• **ACTIVITY**:
Copy, word for word, the lines of the entries below between the one with "Inner labial socket" and the one with "- dpy-31 (Zinc", inclusive, and leave out everything else.

*** Opening of TASK INPUT ***

GO Biological Process Annotations 2023
Organism: Homo sapiens
Source: Harmonizome
curated annotations of genes with biological processes

protein de-ADP-ribosylation: ADPRH, ADPRS, MACROD1, MACROD2, OARD1
  The process of removing one or more ADP-ribose residues from a protein. (Gene Ontology, GO_0051725)
response to vitamin B6: KYNU
  Any process that results in a change in state or activity of a cell or an organism (in terms of movement, secretion, enzyme production, gene expression, etc.) as a result of a vitamin B6 stimulus. Vitamin B6 encompasses pyridoxal, pyridoxamine and pyridoxine and the active form, pyridoxal phosphate. (Gene Ontology, GO_0034516)
metanephric cap morphogenesis: OXSR1
positive regulation of macrophage tolerance induction: IRAK3
  Any process that increases the frequency, rate, or extent of B cell tolerance induction. (Gene Ontology, GO_0010933)
beta-glucoside metabolic process: GBA3
mitotic spindle disassembly: SPAST, VCP
alditol biosynthetic process: GOT1, PGPEP1
  The chemical reactions and pathways resulting in the formation of alditols, any polyhydric alcohol derived from the acyclic form of a monosaccharide by reduction of its aldehyde or keto group to an alcoholic group. (Gene Ontology, GO_0019401)
folic acid-containing compound catabolic process: MTHFS, PM20D2
  The chemical reactions and pathways resulting in the breakdown of folic acid and its derivatives. (Gene Ontology, GO_0009397)
negative regulation of cell killing: CR1, IL13, IL4
  Any process that stops, prevents, or reduces the frequency, rate or extent of cell killing. (Gene Ontology, GO_0031342)
tongue morphogenesis: INTU, TBX1, WDPCP
  The process in which the anatomical structures of the tongue are generated and organized. The tongue is the movable, muscular organ on the floor of the mouth of most vertebrates, in man other mammals is the principal organ of taste, aids in the prehension of food, in swallowing, and in modifying the voice as in speech. (Gene Ontology, GO_0043587)
regulation of muscle hypertrophy: LMCD1
  Any process that modulates the frequency, rate or extent of muscle hypertrophy. (Gene Ontology, GO_0014743)
regulation of mesodermal cell differentiation: GJA1
negative regulation of mononuclear cell proliferation: CRP, LILRB1, LST1, SOX11
  Any process that stops, prevents, or reduces the frequency, rate or extent of mononuclear cell proliferation. (Gene Ontology, GO_0032945)
alpha-glucoside transport: SLC5A1, SLC5A2
metanephric cortex development: PKD2
  The process whose specific outcome is the progression of the metanephric cortex over time, from its formation to the mature structure. The metanephric cortex is the outer region of the metanephros. (Gene Ontology, GO_0072214)
non-replicative DNA transposition: PGBD5
negative regulation of endothelial cell development: S1PR3, VEGFA
  Any process that stops, prevents or reduces the frequency, rate or extent of endothelial cell development. (Gene Ontology, GO_1901551)
mitotic cleavage furrow formation: RHOA
beta-alanine biosynthetic process: UPB1
  The chemical reactions and pathways resulting in the formation of beta-alanine (3-aminopropanoic acid), an achiral amino acid and an isomer of alanine. It occurs free (e.g. in brain) and in combination (e.g. in pantothenate) but it is not a constituent of proteins. (Gene Ontology, GO_0019483)
isoleucyl-tRNA aminoacylation: IARS1, IARS2
  The process of coupling isoleucine to isoleucyl-tRNA, catalyzed by isoleucyl-tRNA synthetase. In tRNA aminoacylation, the amino acid is first activated by linkage to AMP and then transferred to either the 2'- or the 3'-hydroxyl group of the 3'-adenosine residue of the tRNA. (Gene Ontology, GO_0006428)
regulation of collagen metabolic process: CEL, ITGB1, MFAP4
  Any process that modulates the frequency, rate or extent of the chemical reactions and pathways resulting in the metabolism of collagen, any of a group of fibrous proteins of very high tensile strength that form the main component of connective tissue in animals. (Gene Ontology, GO_0010712)
ncRNA deadenylation: PARN
modulation of inhibitory postsynaptic potential: NLGN2, RIMS1, RIMS2, UNC13B
dopamine uptake involved in synaptic transmission: SLC6A2, SLC6A3, SNCA
  The directed movement of dopamine into a presynaptic neuron or glial cell. In this context, dopamine is a catecholamine neurotransmitter and a metabolic precursor of noradrenaline and adrenaline. (Gene Ontology, GO_0051583)
peptidyl-diphthamide metabolic process: DPH1, DPH2, DPH3, DPH5, DPH6, DPH7
  The chemical reactions and pathways involving peptidyl-diphthamide, a modified histidine residue. (Gene Ontology, GO_0017182)
sensory perception of sweet taste: CALHM1, GNAT3, TAS1R2, TAS1R3
  The series of events required to receive a sweet taste stimulus, convert it to a molecular signal, and recognize and characterize the signal. This is a neurological process. (Gene Ontology, GO_0050916)
dTDP biosynthetic process: CMPK2, DTYMK
  The chemical reactions and pathways resulting in the formation of dTDP, deoxyribosylthymine diphosphate (2'-deoxyribosylthymine5'-diphosphate). (Gene Ontology, GO_0006233)
regulation of androgen secretion: NKX3-1
  Any process that modulates the frequency, rate or extent of androgen secretion. (Gene Ontology, GO_2000834)
desmosome assembly: JUP, PKP2, PKP3, PRKCA
  A cellular process that results in the aggregation, arrangement and bonding together of a set of components to form a desmosome. A desmosome is a patch-like intercellular junction found in vertebrate tissues, consisting of parallel zones of two cell membranes, separated by an space of 25-35 nm, and having dense fibrillar plaques in the subjacent cytoplasm. (Gene Ontology, GO_0002159)
positive regulation of meiotic cell cycle: NPM2, OOEP, SIRT2
  Any process that activates or increases the frequency, rate or extent of progression through the meiotic cell cycle. (Gene Ontology, GO_0051446)
Organism: Homo sapiens
Source: Harmonizome dataset Virus MINT Protein-Viral Protein Interactions
Set type: viral protein
Association: protein-viral protein associations from curated protein interaction studies
Measurement: association by literature curation

Genes (11):
RNF31, PSMA3, EFEMP1, MMRN2, ACTN1, PKM, NCKIPSD, IMMT, PSME3, EFEMP2, TSG101

Gene set: P03233
viral protein derived from Epstein-Barr virus (strain B95-8) (Virus MINT)
Phenotype: absent spleen B cell follicles
Species: Mus musculus
Database: Mouse Genome Informatics, Mammalian Phenotype annotations of single-gene genotypes
Description: absence of all the B cell follicles in the spleen
Identifier: MP:0014349
Synonyms: absent spleen B lymphocyte follicles; absent splenic B cell follicles
Parent terms: is a decreased spleen B cell follicle number

Genes whose perturbation gives this phenotype (1):
- Sharpin (SHANK-associated RH domain interacting protein): Sharpin<cpdm>/Sharpin<cpdm> PMID:10201907; Sharpin<cpdm>/Sharpin<cpdm> PMID:17538631
microRNA set: IRS activation
Species: Homo sapiens
Database: miEAA, miRPathDB Reactome mature

microRNAs (1):
hsa-miR-145-5p
Organism: Mus musculus
Source: miEAA, SM2miR mature

microRNAs (2):
- mmu-miR-17-5p
- mmu-miR-92a-3p

microRNA set: Dexamethasone
Organism: Caenorhabditis elegans
Source: Alliance of Genome Resources disease annotations
Evidence codes: IEA electronic annotation

Associated genes (1):
- egl-15 (Myoblast growth factor receptor egl-15;receptor protein-tyrosine kinase): implicated via orthology, IEA based on FGFR1 (Hsa)

Disease: hypogonadotropic hypogonadism 2 with or without anosmia
A hypogonadotropic hypogonadism that has material basis in heterozygous mutation in the FGFR1 gene on chromosome 8p11, sometimes in association with mutation in other genes.
Identifier: DOID:0090083
Synonyms: HH2; KAL2; Kallmann syndrome 2
Parent terms: is a autosomal dominant disease; is a hypogonadotropic hypogonadism; is a Kallmann syndrome
Organism: Sus scrofa
Source: Gene Ontology annotations
Aspect: biological process
Evidence codes: IEA electronic annotation

Genes annotated directly (3):
- ERBB4 (erb-b2 receptor tyrosine kinase 4): involved in, IEA
- GATA4 (GATA binding protein 4): involved in, IEA
- YAP1 (Yes1 associated transcriptional regulator): involved in, IEA

GO term: cardiac muscle tissue regeneration
The regrowth of cardiac muscle tissue to repair injured or damaged muscle fibers in the postnatal stage.
Identifier: GO:0061026
Parent terms: is a tissue regeneration
# ILsoVR

Organism: Caenorhabditis elegans
Source: Alliance of Genome Resources curated wild-type expression

Inner labial socket

Genes expressed here (11):
- wrt-6 (Warthog protein 6 N-product): (Nematoda Life Stage, in situ reporter) PMID:10523520
- lev-8 (AcetylCholine Receptor): (Nematoda Life Stage, in situ reporter) PMID:15773900
- dpy-31 (Zinc metalloproteinase dpy-31): (Nematoda Life Stage, in situ reporter) PMID:20109220
- npr-10 (G-protein coupled receptors family 1 profile domain-containing protein): (Nematoda Life Stage, in situ reporter) PMID:34465863
- pnc-1 (nicotinamidase): (Nematoda Life Stage, in situ reporter) PMID:24753121
- inx-13 (Innexin): (Nematoda Life Stage, in situ reporter) PMID:19621339
- itx-1 (InTestinal NeureXin-like): (Nematoda Life Stage, in situ reporter) PMID:21055481
- inx-12 (Innexin-12): (Nematoda Life Stage, in situ reporter) PMID:19621339
- inx-8 (Innexin-8): (Nematoda Life Stage, in situ reporter) PMID:19621339
- ets-4 (Transcription factor ets-4): (Nematoda Life Stage, in situ reporter) PMID:11175356
- ptr-10 (SSD domain-containing protein): (Nematoda Life Stage, in situ reporter) PMID:18508862

Identifier: WBbt:0004501
Parent terms: is a IL socket cell; part of IL sensillum ventral right; part of anterior ganglion (ant)
# autosomal dominant limb-girdle muscular dystrophy

Organism: Xenopus laevis
Source: Alliance of Genome Resources disease annotations
Evidence codes: IEA electronic annotation

A limb-girdle muscular dystrophy that has material basis in autosomal dominant inheritance.

Associated genes (2):
- capn3.S (calpain 3 S homeolog): implicated via orthology, IEA based on CAPN3 (Hsa)
- capn3.L (calpain 3 L homeolog): implicated via orthology, IEA based on CAPN3 (Hsa)

Further genes annotated to more specific terms (13):
myot.L, lmna.L, dnajb6.S, myot.S, cav3.2.L, cav3.2.S, tnpo3.S, dnajb6.L, hnrnpdl.L, cav3.L, tnpo3.L, hnrnpdl.S, lmna.S

Identifier: DOID:0110273
Parent terms: is a autosomal dominant disease; is a limb-girdle muscular dystrophy
Child terms with annotated genes: rippling muscle disease 2 (3); autosomal dominant Emery-Dreifuss muscular dystrophy 2 (2); myofibrillar myopathy 3 (2); autosomal dominant limb-girdle muscular dystrophy type 2 (2); autosomal dominant limb-girdle muscular dystrophy type 1 (2); autosomal dominant limb-girdle muscular dystrophy type 3 (2)
Disease: visceral heterotaxy 14
Species: Xenopus laevis
Database: Alliance of Genome Resources disease annotations
Description: A visceral heterotaxy that has material basis in homozygous or compound heterozygous mutation in the C1ORF127 gene on chromosome 1p36.
Identifier: DOID:0061123
Synonyms: HETEROTAXY, VISCERAL, 14, AUTOSOMAL; HTX14
Parent terms: is a Visceroatrial Heterotaxy, Autosomal Recessive
Evidence codes: IEA electronic annotation

Associated genes (1):
- ciroz.L (ciliated left-right organizer protein containing ZP-N domains L homeolog): implicated via orthology, IEA based on CIROZ (Hsa)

*** Close of TASK INPUT ***

• **SOLUTION FOR THIS PROBLEM**:
Inner labial socket

Genes expressed here (11):
- wrt-6 (Warthog protein 6 N-product): (Nematoda Life Stage, in situ reporter) PMID:10523520
- lev-8 (AcetylCholine Receptor): (Nematoda Life Stage, in situ reporter) PMID:15773900
- dpy-31 (Zinc metalloproteinase dpy-31): (Nematoda Life Stage, in situ reporter) PMID:20109220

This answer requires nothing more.